Start of Data supplied

Organism: Homo sapiens
Source: Harmonizome dataset Reactome Pathways 2024
Set type: pathway
Association: protein-pathway associations from curated pathways
Measurement: association by literature curation

Genes (25):
- IFNA6 (interferon alpha 6)
- JAK1 (Janus kinase 1)
- IFNA1 (interferon alpha 1)
- SOCS1 (suppressor of cytokine signaling 1)
- IFNA14 (interferon alpha 14)
- STAT1 (signal transducer and activator of transcription 1)
- TYK2 (tyrosine kinase 2)
- IFNA17 (interferon alpha 17)
- IFNA16 (interferon alpha 16)
- IFNB1 (interferon beta 1)
- IFNA10 (interferon alpha 10)
- IFNA4 (interferon alpha 4)
- PTPN6 (protein tyrosine phosphatase non-receptor type 6)
- IFNAR1 (interferon alpha and beta receptor subunit 1)
- IFNA5 (interferon alpha 5)
- IFNA2 (interferon alpha 2)
- PTPN11 (protein tyrosine phosphatase non-receptor type 11)
- PTPN1 (protein tyrosine phosphatase non-receptor type 1)
- IFNA7 (interferon alpha 7)
- SOCS3 (suppressor of cytokine signaling 3)
- IFNA21 (interferon alpha 21)
- USP18 (ubiquitin specific peptidase 18)
- STAT2 (signal transducer and activator of transcription 2)
- IFNA8 (interferon alpha 8)
- IFNAR2 (interferon alpha and beta receptor subunit 2)

Set: Regulation of IFNA/IFNB signaling
Link: https://reactome.org/PathwayBrowser/#/R-HSA-912694
# ecdysteroid biosynthetic process (GO:0045456)

Organism: Drosophila melanogaster
Source: FlyEnrichr library GO Biological Process 2018
Set type: genes annotated to a Gene Ontology biological process

Genes (19):
phtm, sro, ecd, spok, foxo, shd, dib, Npc2a, spo, Npc1a, mld, Marf, Npc2b, nvd, woc, sad, GstE14, usp, Cyp6t3
Organism: Homo sapiens
Source: Rat Genome Database disease ontology annotations
Evidence codes: EXP inferred from experiment; IAGP association of genotype and phenotype; IEP expression pattern; ISO sequence orthology

Genes annotated directly (25):
- APC (APC regulator of Wnt signaling pathway): IAGP from ClinVar PMID:1316610
- BRCA2 (BRCA2 DNA repair associated): IAGP from ClinVar PMID:10882858
- AVP (arginine vasopressin): EXP from CTD PMID:15169711; IAGP from ClinVar PMID:25741868; IAGP PMID:8945633; 4 more | treatment, ISO PMID:9396613
- LRSAM1 (leucine rich repeat and sterile alpha motif containing 1): IAGP from ClinVar PMID:25741868
- LIG4 (DNA ligase 4): IAGP from ClinVar PMID:11779494
- MT-CO1 (mitochondrially encoded cytochrome c oxidase I): IAGP from ClinVar PMID:15647368
- HAS2 (hyaluronan synthase 2): ISO PMID:19496322
- WFS1 (wolframin ER transmembrane glycoprotein): IAGP from ClinVar PMID:10521293; IAGP from ClinVar PMID:12955714; IAGP from ClinVar PMID:19042979
- GH1 (growth hormone 1): IEP PMID:6777392
- SHANK3 (SH3 and multiple ankyrin repeat domains 3): IAGP from ClinVar PMID:25188300
- SLC12A1 (solute carrier family 12 member 1): IAGP from ClinVar PMID:19096086
- DICER1 (dicer 1, ribonuclease III): IAGP from ClinVar PMID:25741868
- BGLAP (bone gamma-carboxyglutamate protein): IEP PMID:9661594
- NLRP3 (NLR family pyrin domain containing 3): IAGP from ClinVar PMID:11687797
- CC2D2A (coiled-coil and C2 domain containing 2A): IAGP from ClinVar PMID:16199547
- STK11 (serine/threonine kinase 11): IAGP from ClinVar PMID:25741868
- MAP2K1 (mitogen-activated protein kinase kinase 1): IAGP from ClinVar PMID:25741868
- GJB2 (gap junction protein beta 2): IAGP from ClinVar PMID:10376574
- SCN4A (sodium voltage-gated channel alpha subunit 4): IAGP from ClinVar PMID:1310898
- AVPR2 (arginine vasopressin receptor 2): IAGP from ClinVar PMID:10770218; IAGP from ClinVar PMID:25741868
- POMC (proopiomelanocortin): EXP from CTD PMID:6258694
- AQP2 (aquaporin 2): ISO PMID:10919858
- MPO (myeloperoxidase): IAGP from ClinVar PMID:15108282
- SPG7 (SPG7 matrix AAA peptidase subunit, paraplegin): IAGP from ClinVar PMID:21623769
- MAGEL2 (MAGE family member L2): IAGP from ClinVar PMID:25473036

Genes annotated directly: IAGP from ClinVar (4):
- MATN4 (matrilin 4)
- PNPLA3 (patatin like domain 3, 1-acylglycerol-3-phosphate O-acyltransferase)
- ZNF469 (zinc finger protein 469)
- ASH1L (ASH1 like histone lysine methyltransferase)

Further genes annotated to more specific terms (16):
- STIM1 (stromal interaction molecule 1)
- MT-ND1 (mitochondrially encoded NADH dehydrogenase 1)
- CDK13 (cyclin dependent kinase 13)
- UOX (urate oxidase (pseudogene))
- PTGER4 (prostaglandin E receptor 4)
- POLG (DNA polymerase gamma, catalytic subunit)
- GRN (granulin precursor)
- RNF40 (ring finger protein 40)
- AKR1B1 (aldo-keto reductase family 1 member B)
- CLCNKA (chloride voltage-gated channel Ka)
- CISD2 (CDGSH iron sulfur domain 2)
- PRKCA (protein kinase C alpha)
- AQP3 (aquaporin 3 (Gill blood group))
- SLC4A4 (solute carrier family 4 member 4)
- SIRT1 (sirtuin 1)
- SCNN1A (sodium channel epithelial 1 subunit alpha)

Disease: diabetes insipidus
A kidney disease that is characterized by polydipsia and polyuria with a dilute urine having a specific gravity less than 1.010, hypernatremia, and dehydration.
Identifier: DOID:9409
Parent terms: is a pituitary gland disease; is a kidney disease
Child terms with annotated genes: central diabetes insipidus (3); Wolfram syndrome (4); nephrogenic diabetes insipidus (14)
# autosomal recessive nonsyndromic deafness 35

Organism: Homo sapiens
Source: Rat Genome Database disease ontology annotations
Evidence codes: EXP inferred from experiment; IAGP association of genotype and phenotype

An autosomal recessive nonsyndromic deafness that is characterized severe to profound hearing loss and has material basis in mutation in the ESRRB gene on chromosome 14q24.

Genes annotated directly (1):
- ESRRB (estrogen related receptor beta): EXP from CTD; IAGP from ClinVar; IAGP from OMIM; 6 more

Identifier: DOID:0110493
Synonyms: autosomal recessive deafness 35; AUTOSOMAL RECESSIVE NONSYNDROMIC HEARING LOSS 35; DFNB35; ESRRB-RELATED CONDITION; ESRRB-RELATED DISORDERS
Parent terms: is a autosomal recessive nonsyndromic deafness
# phosphatidylinositol phosphate binding

Organism: Sus scrofa
Source: Gene Ontology annotations
Aspect: molecular function
Evidence codes: IBA biological aspect of ancestor; IEA electronic annotation

Binding to phosphatidylinositol phosphate.

Genes annotated directly (3):
- DENND1A (DENN domain containing 1A): enables, IBA; IEA
- KLHL17 (kelch like family member 17): enables, IBA; IEA
- SNX11 (sorting nexin 11): enables, IBA; IEA

Genes annotated directly: enables, IEA (9):
ARHGAP32, PHLDA1, FGD2, ANKFY1, PLCD1, RNF34, WDR45, PHLDA2, PHLDA3

Genes annotated directly: enables, IBA (11):
DENND1B, HIP1, HIP1R, LOC100522401, RCSD1, RUBCNL, SNX10, SNX20, SNX21, SNX22, SNX24

Further genes annotated to more specific terms (111):
- PLEKHA3 (pleckstrin homology domain containing A3)
- RS1 (retinoschisin 1)
- PLEKHA4 (pleckstrin homology domain containing A4)
- SNAP91 (synaptosome associated protein 91)
- ATG2B (autophagy related 2B)
- ARAP3 (ArfGAP with RhoGAP domain, ankyrin repeat and PH domain 3)
- COMMD1 (copper metabolism domain containing 1)
- ADAP1 (ArfGAP with dual PH domains 1)
- ADAP2 (ArfGAP with dual PH domains 2)
- ZFYVE28 (zinc finger FYVE-type containing 28)
- ARAP1 (ArfGAP with RhoGAP domain, ankyrin repeat and PH domain 1)
- CGAS (cyclic GMP-AMP synthase)
- DAB2IP (DAB2 interacting protein)
- RAG2 (recombination activating 2)
- ATG2A (autophagy related 2A)
- SYT5 (synaptotagmin 5)
- KCNJ1 (potassium inwardly rectifying channel subfamily J member 1)
- KIF16B (kinesin family member 16B)
- ARFIP1 (ADP ribosylation factor interacting protein 1)
- FZD7 (frizzled class receptor 7)
- ARHGAP9 (Rho GTPase activating protein 9)
- AMER2 (APC membrane recruitment protein 2)
- FRMPD4 (FERM and PDZ domain containing 4)
- GBF1 (golgi brefeldin A resistant guanine nucleotide exchange factor 1)
- FCHSD1 (FCH and double SH3 domains 1)
- LOC102165484 (gasdermin-A)
- DNM2 (dynamin 2)
- ALOX15 (arachidonate 15-lipoxygenase)
- GSN (gelsolin)
- PLEKHA5 (pleckstrin homology domain containing A5)
- PIRT (phosphoinositide interacting regulator of transient receptor potential channels)
- A0A287AA37
- PLEKHA8 (pleckstrin homology domain containing A8)
- SNX14 (sorting nexin 14)
- OSBP (oxysterol binding protein)
- IQGAP1 (IQ motif containing GTPase activating protein 1)
- GSDME (gasdermin E)
- RUFY4 (RUN and FYVE domain containing 4)
- ZFYVE16 (zinc finger FYVE-type containing 16)
- OSBPL8 (oxysterol binding protein like 8)
- LDLRAP1 (low density lipoprotein receptor adaptor protein 1)
- GOLPH3 (golgi phosphoprotein 3)
- ZFYVE26 (zinc finger FYVE-type containing 26)
- GRAMD2A (GRAM domain containing 2A)
- STING1 (stimulator of interferon response cGAMP interactor 1)
- CYTH3 (cytohesin 3)
- SNX18 (sorting nexin 18)
- SYT9 (synaptotagmin 9)
- SVIL (supervillin)
- GSDMB (gasdermin B)
- SAP30L (SAP30 like)
- MYO1G (myosin IG)
- MAPKAP1 (MAPK associated protein 1)
- VPS36 (vacuolar protein sorting 36 homolog)
- FUNDC2 (FUN14 domain containing 2)
- PLA2G4E (phospholipase A2 group IVE)
- CAPG (capping actin protein, gelsolin like)
- TULP1 (TUB like protein 1)
- DAPP1 (dual adaptor of phosphotyrosine and 3-phosphoinositides 1)
- LOC100151870 (gasdermin-C)
- WIPI2 (WD repeat domain, phosphoinositide interacting 2)
- TRIM3 (tripartite motif containing 3)
- LOC100627175 (GRAM domain containing 2-like)
- ARAP2 (ArfGAP with RhoGAP domain, ankyrin repeat and PH domain 2)
- OSBPL5 (oxysterol binding protein like 5)
- TPCN2 (two pore segment channel 2)
- PLEKHB2 (pleckstrin homology domain containing B2)
- RBSN (rabenosyn, RAB effector)
- MARK1 (microtubule affinity regulating kinase 1)
- SESTD1 (SEC14 and spectrin domain containing 1)
- FLII (FLII actin remodeling protein)
- OGT (O-linked N-acetylglucosamine (GlcNAc) transferase)
- ATP13A2 (ATPase cation transporting 13A2)
- OBSCN (obscurin, cytoskeletal calmodulin and titin-interacting RhoGEF)
- AVIL (advillin)
- EXOC7 (exocyst complex component 7)
- PLCZ1 (phospholipase C zeta 1)
- SNX27 (sorting nexin 27)
- CLVS2 (clavesin 2)
- TWF2 (twinfilin actin binding protein 2)
- TPCN1 (two pore segment channel 1)
- GSDMA (gasdermin A)
- RACGAP1 (Rac GTPase activating protein 1)
- PLEK2 (pleckstrin 2)
- SNX13 (sorting nexin 13)
- ARRB1 (arrestin beta 1)
- FCHSD2 (FCH and double SH3 domains 2)
- KCNQ1 (potassium voltage-gated channel subfamily Q member 1)
- SNX19 (sorting nexin 19)
- EXOC1 (exocyst complex component 1)
- LOC100525311 (Golgi phosphoprotein 3)
- VIL1 (villin 1)
- AMER1 (APC membrane recruitment protein 1)
- WIPI1 (WD repeat domain, phosphoinositide interacting 1)
- SDCBP2 (syndecan binding protein 2)
- FERMT2 (FERM domain containing kindlin 2)
- LANCL2 (LanC like glutathione S-transferase 2)
- CLVS1 (clavesin 1)
- MYO10 (myosin X)
- DNM1 (dynamin 1)
- GSDMD (gasdermin D)
- ZFYVE19 (zinc finger FYVE-type containing 19)
- VILL (villin like)
- GOLPH3L (golgi phosphoprotein 3 like)
- IQGAP2 (IQ motif containing GTPase activating protein 2)
- SCIN (scinderin)
- BBS5 (Bardet-Biedl syndrome 5)
- TECPR1 (tectonin beta-propeller repeat containing 1)
- SNX4 (sorting nexin 4)
- BTK (Bruton tyrosine kinase)
- KCNJ2 (potassium inwardly rectifying channel subfamily J member 2)

Identifier: GO:1901981
Parent terms: is a phospholipid binding
Child terms with annotated genes: phosphatidylinositol-4,5-bisphosphate binding (56); phosphatidylinositol-3,4,5-trisphosphate binding (33); phosphatidylinositol-5-phosphate binding (11); phosphatidylinositol-3-phosphate binding (35); phosphatidylinositol-4-phosphate binding (24); phosphatidylinositol-3,5-bisphosphate binding (24)
Organism: Rattus norvegicus
Source: miEAA, Cellular miRNAome Highly expressed mature

microRNAs (9):
rno-let-7b-5p, rno-let-7c-5p, rno-miR-100-5p, rno-miR-10b-5p, rno-miR-181a-5p, rno-miR-21-5p, rno-miR-22-3p, rno-miR-222-3p, rno-miR-92a-3p

microRNA set: Highly expressed in Fibroblast breast
hsa-miR-5787, hsa-miR-4707-3p, hsa-miR-4534, hsa-miR-550b-2-5p, hsa-miR-1827, hsa-miR-4429, hsa-miR-23c, hsa-miR-6853-5p, hsa-miR-3129-3p, hsa-miR-1238-3p, hsa-miR-4679, hsa-miR-6769b-3p, hsa-miR-29c-3p, hsa-miR-6791-3p, hsa-miR-4722-3p, hsa-miR-6777-5p, hsa-miR-376a-3p, hsa-miR-6069, hsa-miR-3141, hsa-miR-1279, hsa-miR-3165, hsa-miR-664b-3p, hsa-miR-6827-3p, hsa-miR-5585-5p, hsa-miR-4426,
hsa-miR-3609, hsa-miR-656-3p, hsa-miR-6843-3p, hsa-miR-6849-3p, hsa-miR-637, hsa-miR-433-5p, hsa-miR-497-3p, hsa-miR-6893-5p, hsa-miR-4802-3p, hsa-miR-1263, hsa-miR-6857-3p, hsa-miR-4292, hsa-miR-3621, hsa-miR-548a-3p, hsa-miR-4677-5p, hsa-miR-1323, hsa-miR-1226-3p, hsa-miR-548j-3p, hsa-miR-302a-5p, hsa-miR-4768-3p, hsa-miR-4517, hsa-miR-3116, hsa-miR-6848-5p, hsa-miR-20b-5p, hsa-miR-192-5p,
hsa-miR-200c-3p, hsa-miR-4688, hsa-miR-3915, hsa-miR-4272, hsa-miR-1233-5p, hsa-miR-615-5p, hsa-miR-3934-5p, hsa-miR-602, hsa-miR-4480, hsa-miR-500b-3p, hsa-miR-4270, hsa-miR-6855-3p, hsa-miR-106b-5p, hsa-miR-3935, hsa-miR-548c-5p, hsa-miR-4436b-5p, hsa-miR-6883-5p, hsa-miR-1307-3p, hsa-miR-4709-5p, hsa-miR-3692-5p, hsa-miR-4519, hsa-miR-4664-5p, hsa-miR-301b-3p, hsa-miR-3689c, hsa-miR-1251-3p,
hsa-miR-6825-5p, hsa-miR-224-5p, hsa-miR-4422, hsa-miR-378b, hsa-miR-33a-3p, hsa-miR-939-5p, hsa-miR-4743-5p, hsa-miR-548at-5p, hsa-miR-6818-5p, hsa-miR-3907, hsa-miR-6756-3p, hsa-miR-4537, hsa-miR-876-3p, hsa-miR-143-3p, hsa-miR-125a-3p, hsa-miR-4275, hsa-miR-141-5p, hsa-miR-3667-3p, hsa-miR-219b-3p, hsa-miR-4498, hsa-miR-668-3p, hsa-miR-130b-3p, hsa-miR-130a-3p, hsa-miR-4694-5p, hsa-miR-7856-5p,
hsa-miR-4286, hsa-miR-660-3p, hsa-miR-152-3p, hsa-miR-6745, hsa-miR-887-3p, hsa-miR-3689b-3p, hsa-miR-4423-3p, hsa-miR-663a, hsa-miR-6885-5p, hsa-miR-15a-3p, hsa-miR-1207-5p, hsa-miR-548s, hsa-miR-4634, hsa-miR-6858-5p, hsa-miR-139-3p, hsa-miR-6513-3p, hsa-miR-4465, hsa-miR-8068, hsa-miR-30b-5p, hsa-miR-3671, hsa-miR-7114-3p, hsa-miR-3188, hsa-miR-4462, hsa-miR-4640-5p, hsa-miR-4776-3p,
hsa-miR-6758-3p, hsa-miR-548as-5p, hsa-miR-30c-1-3p, hsa-miR-92a-2-5p, hsa-miR-627-3p, hsa-miR-4803, hsa-miR-374c-5p, hsa-miR-3135b, hsa-miR-513c-5p, hsa-miR-1262, hsa-miR-7703, hsa-miR-6864-5p, hsa-miR-1914-3p, hsa-miR-4273, hsa-miR-106a-5p, hsa-miR-6760-3p, hsa-miR-5000-5p, hsa-miR-7107-5p, hsa-miR-25-3p, hsa-miR-1295a, hsa-miR-4421, hsa-miR-15b-5p, hsa-miR-3685, hsa-miR-216a-5p, hsa-miR-214-3p,
hsa-miR-760, hsa-miR-3137, hsa-miR-3666, hsa-miR-877-5p, hsa-miR-570-3p, hsa-miR-149-5p, hsa-miR-142-3p, hsa-miR-6796-3p, hsa-miR-4648, hsa-miR-6124, hsa-miR-147a, hsa-miR-514a-5p, hsa-miR-1183, hsa-miR-6771-3p, hsa-miR-4680-5p, hsa-miR-7153-3p, hsa-miR-6516-5p, hsa-miR-580-5p, hsa-miR-378e, hsa-miR-409-5p, hsa-miR-6864-3p, hsa-miR-650, hsa-miR-7151-5p, hsa-miR-6831-5p, hsa-miR-378a-5p,
# Metabolism of Angiotensinogen to Angiotensins

Organism: Homo sapiens
Source: Harmonizome dataset Reactome Pathways 2024
Set type: pathway
Association: protein-pathway associations from curated pathways
Measurement: association by literature curation

Genes (17):
- ACE (angiotensin I converting enzyme)
- ACE2 (angiotensin converting enzyme 2)
- AGT (angiotensinogen)
- ANPEP (alanyl aminopeptidase, membrane)
- ATP6AP2 (ATPase H+ transporting accessory protein 2)
- CES1 (carboxylesterase 1)
- CMA1 (chymase 1)
- CPA3 (carboxypeptidase A3)
- CPB1 (carboxypeptidase B1)
- CPB2 (carboxypeptidase B2)
- CTSD (cathepsin D)
- CTSG (cathepsin G)
- CTSZ (cathepsin Z)
- ENPEP (glutamyl aminopeptidase)
- GZMH (granzyme H)
- MME (membrane metalloendopeptidase)
- REN (renin)

Link: https://reactome.org/PathwayBrowser/#/R-HSA-2022377
hsa-miR-520c-5p
Homo sapiens, DIANA-TarBase v9

Targets supported by HITS-CLIP (14):
- ZNF443 (zinc finger protein 443)
- CLVS2 (clavesin 2)
- SIPA1L3 (signal induced proliferation associated 1 like 3)
- HDAC4 (histone deacetylase 4)
- PIAS1 (protein inhibitor of activated STAT 1)
- NDUFA1 (NADH:ubiquinone oxidoreductase subunit A1)
- TENM4 (teneurin transmembrane protein 4)
- NLK (nemo like kinase)
- YTHDF1 (YTH N6-methyladenosine RNA binding protein F1)
- PGK1 (phosphoglycerate kinase 1)
- PIGQ (phosphatidylinositol glycan anchor biosynthesis class Q)
- TNKS2 (tankyrase 2)
- SOX11 (SRY-box transcription factor 11)
- PAIP2 (poly(A) binding protein interacting protein 2)

Targets supported by PAR-CLIP (61):
- OGA (O-GlcNAcase)
- CREB1 (cAMP responsive element binding protein 1)
- MAGEA11 (MAGE family member A11)
- TGFBR1 (transforming growth factor beta receptor 1)
- HNRNPA2B1 (heterogeneous nuclear ribonucleoprotein A2/B1)
- SYNJ2 (synaptojanin 2)
- NFYA (nuclear transcription factor Y subunit alpha)
- FYCO1 (FYVE and coiled-coil domain autophagy adaptor 1)
- AFF4 (ALF transcription elongation factor 4)
- GNAQ (G protein subunit alpha q)
- THOC2 (THO complex subunit 2)
- AKT1 (AKT serine/threonine kinase 1)
- ELP4 (elongator acetyltransferase complex subunit 4)
- PPP6R1 (protein phosphatase 6 regulatory subunit 1)
- TFDP2 (transcription factor Dp-2)
- INO80 (INO80 complex ATPase subunit)
- NR1D2 (nuclear receptor subfamily 1 group D member 2)
- ZNF518A (zinc finger protein 518A)
- MGST3 (microsomal glutathione S-transferase 3)
- QSOX2 (quiescin sulfhydryl oxidase 2)
- ZCCHC10 (zinc finger CCHC-type containing 10)
- MMS22L (MMS22 like, DNA repair protein)
- CWC22 (CWC22 spliceosome associated protein)
- GAN (gigaxonin)
- JPH3 (junctophilin 3)
- POLR1C (RNA polymerase I and III subunit C)
- CMC2 (C-X9-C motif containing 2)
- QSER1 (glutamine and serine rich 1)
- FRMD5 (FERM domain containing 5)
- RNF170 (ring finger protein 170)
- RALGPS1 (Ral GEF with PH domain and SH3 binding motif 1)
- RBM28 (RNA binding motif protein 28)
- OCRL (OCRL inositol polyphosphate-5-phosphatase)
- WAPL (WAPL cohesin release factor)
- KCNE5 (potassium voltage-gated channel subfamily E regulatory subunit 5)
- SLC39A1 (solute carrier family 39 member 1)
- TRIM71 (tripartite motif containing 71)
- H4C9 (H4 clustered histone 9)
- PRKDC (protein kinase, DNA-activated, catalytic subunit)
- UBE2Z (ubiquitin conjugating enzyme E2 Z)
- GCN1 (GCN1 activator of EIF2AK4)
- GPR149 (G protein-coupled receptor 149)
- CYFIP2 (cytoplasmic FMR1 interacting protein 2)
- SLC39A14 (solute carrier family 39 member 14)
- DTWD1 (DTW motif tRNA-uridine aminocarboxypropyltransferase 1)
- EPHB1 (EPH receptor B1)
- TRAPPC2L (trafficking protein particle complex subunit 2L)
- NCOA7 (nuclear receptor coactivator 7)
- ZYG11B (zyg-11 family member B, cell cycle regulator)
- MAN1A2 (mannosidase alpha class 1A member 2)
- C6orf62 (chromosome 6 open reading frame 62)
- LUC7L3 (LUC7 like 3 pre-mRNA splicing factor)
- KMT2D (lysine methyltransferase 2D)
- HELZ (helicase with zinc finger)
- TNRC6A (trinucleotide repeat containing adaptor 6A)
- LDHB (lactate dehydrogenase B)
- RIF1 (replication timing regulatory factor 1)
- PIM2 (Pim-2 proto-oncogene, serine/threonine kinase)
- PLSCR1 (phospholipid scramblase 1)
- SLC7A1 (solute carrier family 7 member 1)
- ABL1 (ABL proto-oncogene 1, non-receptor tyrosine kinase)
Gene set: PMC10103953-media-1.xlsx-up-gene
Species: Homo sapiens
Database: Enrichr library Rummagene signatures
Study: PMC10103953
Set type: gene sets mined from supplementary tables of open-access papers
Resource: https://rummagene.com/

Labelled up (21):
AREG, CLDN4, CREM, CTSL, CTSV, EMP3, GAL, GEM, H1-2, HES1, HSPB8, ID2, IER3, NR1D1, PLCG2, PTGS2, RAB11FIP1, S100A6, SAT1, SERPINB9, TCIM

End of Data supplied

Write out exactly the lines above between the line with "- SLC39A14 (solute" and the line with "- TNRC6A (trinucleotide", inclusive, and nothing beyond them.

- SLC39A14 (solute carrier family 39 member 14)
- DTWD1 (DTW motif tRNA-uridine aminocarboxypropyltransferase 1)
- EPHB1 (EPH receptor B1)
- TRAPPC2L (trafficking protein particle complex subunit 2L)
- NCOA7 (nuclear receptor coactivator 7)
- ZYG11B (zyg-11 family member B, cell cycle regulator)
- MAN1A2 (mannosidase alpha class 1A member 2)
- C6orf62 (chromosome 6 open reading frame 62)
- LUC7L3 (LUC7 like 3 pre-mRNA splicing factor)
- KMT2D (lysine methyltransferase 2D)
- HELZ (helicase with zinc finger)
- TNRC6A (trinucleotide repeat containing adaptor 6A)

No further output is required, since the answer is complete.